I have entities containing values and calculated values: (key, value1, value2, value3, calculated)
The calculation happens in a separate task queue.
The user can edit the values at any time.
If the values are updated, a new task is pushed to the queue that overwrite the old calculated value.
The problem I currently have is in the following scenario:
User creates entity
Task is started
User notices an error in his initial entry and quickly updates the entity
Task finishes based on the old data (from step 1) and overwrites the entire entity, also removing the newly entered values (from step 3)
User is not happy
So my questions:
Can I make the task fail on update in step 4? Wrapping the task in a transaction does not seem to solve this issue for all cases due to eventual consistency (or, quite possibly, my understanding of datastore transactions is just wrong)
Is using the low-level setProperty method the only way to update a single field of an entity and will this solve my problem?
If none of the above, what's the best way to deal with a use case like this
background:
At the moment, I don't mind trading performance for consistency. I will care about performance later.
This was my first AppEngine application, and because it was a learning process, it does not use some of the best practices. I'm well aware that, in hindsight, I should have thought longer and harder about my data schema. For instance, none of my entities use ancestor relationships where they would be appropriate. I come from a relational background and it shows.
I am planning a major refactoring, probably moving to Objectify, but in the meantime I have a few urgent issues that need to be solved ASAP. And I'd like to first fully understand the Datastore.
Obviously JDO comes with optimistic concurrency checking (should the user enable it) for transactions, which would prevent/reduce the chance of such things. Optimistic concurrency is equally applicable with relational datastores, so you likely know what it does.
Google's JDO plugin uses the low-level API setProperty() method obviously. The log even tells you what low level calls are made (in terms of PUT and GET). Moving to some other API will not on its own solve such problems.
Whenever you need to handle write conflicts in GAE, you almost always need transactions. However, it's not just as simple as "use a transaction":
First of all, make sure each logical unit of work can be defined in a transaction. There are limits to transactions; no queries without ancestors, only a certain number of entity groups can be accessed. You might find you need to do some extra work prior to the transaction starting (ie, lookup keys of entities that will participate in the transaction).
Make sure each unit of work is idempotent. This is critical. Some units of work are automatically idempotent, for example "set my email address to xyz". Some units of work are not automatically idempotent, for example "move $5 from account A to account B". You can make transactions idempotent by creating an entity before the transaction starts, then deleting the entity inside the transaction. Check for existence of the entity at the start of the transaction and simply return (completing the txn) if it's been deleted.

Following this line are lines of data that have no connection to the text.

Disease: anterior segment dysgenesis 5
Species: Caenorhabditis elegans
Database: Alliance of Genome Resources disease annotations
Description: An anterior segment dysgenesis that has material basis in heterozygous mutation in the PAX6 gene on chromosome 11p13.
Identifier: DOID:0080610
Synonyms: anterior segment dysgenesis 5, multiple subtypes; anterior segment dysgenesis 5, multiple types; anterior segment dysgenesis 5, Peters anomaly subtype; ASGD5
Parent terms: is a anterior segment dysgenesis
Child terms with annotated genes: Peters anomaly (2)
Evidence codes: IEA electronic annotation

Associated genes (1):
- vab-3 (Paired box protein 6 homolog): implicated via orthology, IEA based on PAX6 (Hsa)

Further genes annotated to more specific terms (1):
- ZC250.2 (N-acetylgalactosaminide beta-1,3-galactosyltransferase)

When you run a transaction, catch ConcurrentModificationException and retry the process in a loop. Now when any txn gets conflicted, it will simply retry until it succeeds.

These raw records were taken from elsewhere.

# intracellular pH reduction (GO:0051452)

Organism: Drosophila melanogaster
Source: FlyEnrichr library GO Biological Process 2018
Set type: genes annotated to a Gene Ontology biological process

Genes (15):
- Rab14 (Rab14)
- Vha100-3 (Vacuolar H[+] ATPase 100kD subunit 3)
- GPHR (Golgi pH Regulator)
- ClC-c (Chloride channel-c)
- Vha100-2 (Vacuolar H[+] ATPase 100kD subunit 2)
- Vha68-2 (Vacuolar H[+] ATPase 68 kDa subunit 2)
- Vha55 (Vacuolar H[+]-ATPase 55kD subunit)
- VhaAC39-1 (Vacuolar H[+] ATPase AC39 subunit 1)
- Vha100-5 (Vacuolar H[+] ATPase 100kD subunit 5)
- Vha100-4 (Vacuolar H[+] ATPase 100kD subunit 4)
- Rbcn-3B (Rabconnectin-3B)
- Rbcn-3A (Rabconnectin-3A)
- Vha68-1 (Vacuolar H[+] ATPase 68kD subunit 1)
- Vha100-1 (Vacuolar H[+] ATPase 100kD subunit 1)
- VhaAC39-2 (Vacuolar H[+] ATPase AC39 subunit 2)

The only bad thing about collisions here is that it slows the system down and wastes effort during retries. However, you will get at least one completed transaction per second (maybe a bit less if you have XG transactions) throughput.
Objectify4 handles the retries for you; just define your unit of work as a run() method and run it with ofy().transact(). Just make sure your work is idempotent.
The way I see it, you can either prevent the first task from updating the object because certain values have changed from when the task was first launched.
Or you can you embed the object's values within the task request so that the 2nd calc task will restore the object state with consistent value and calcuated members.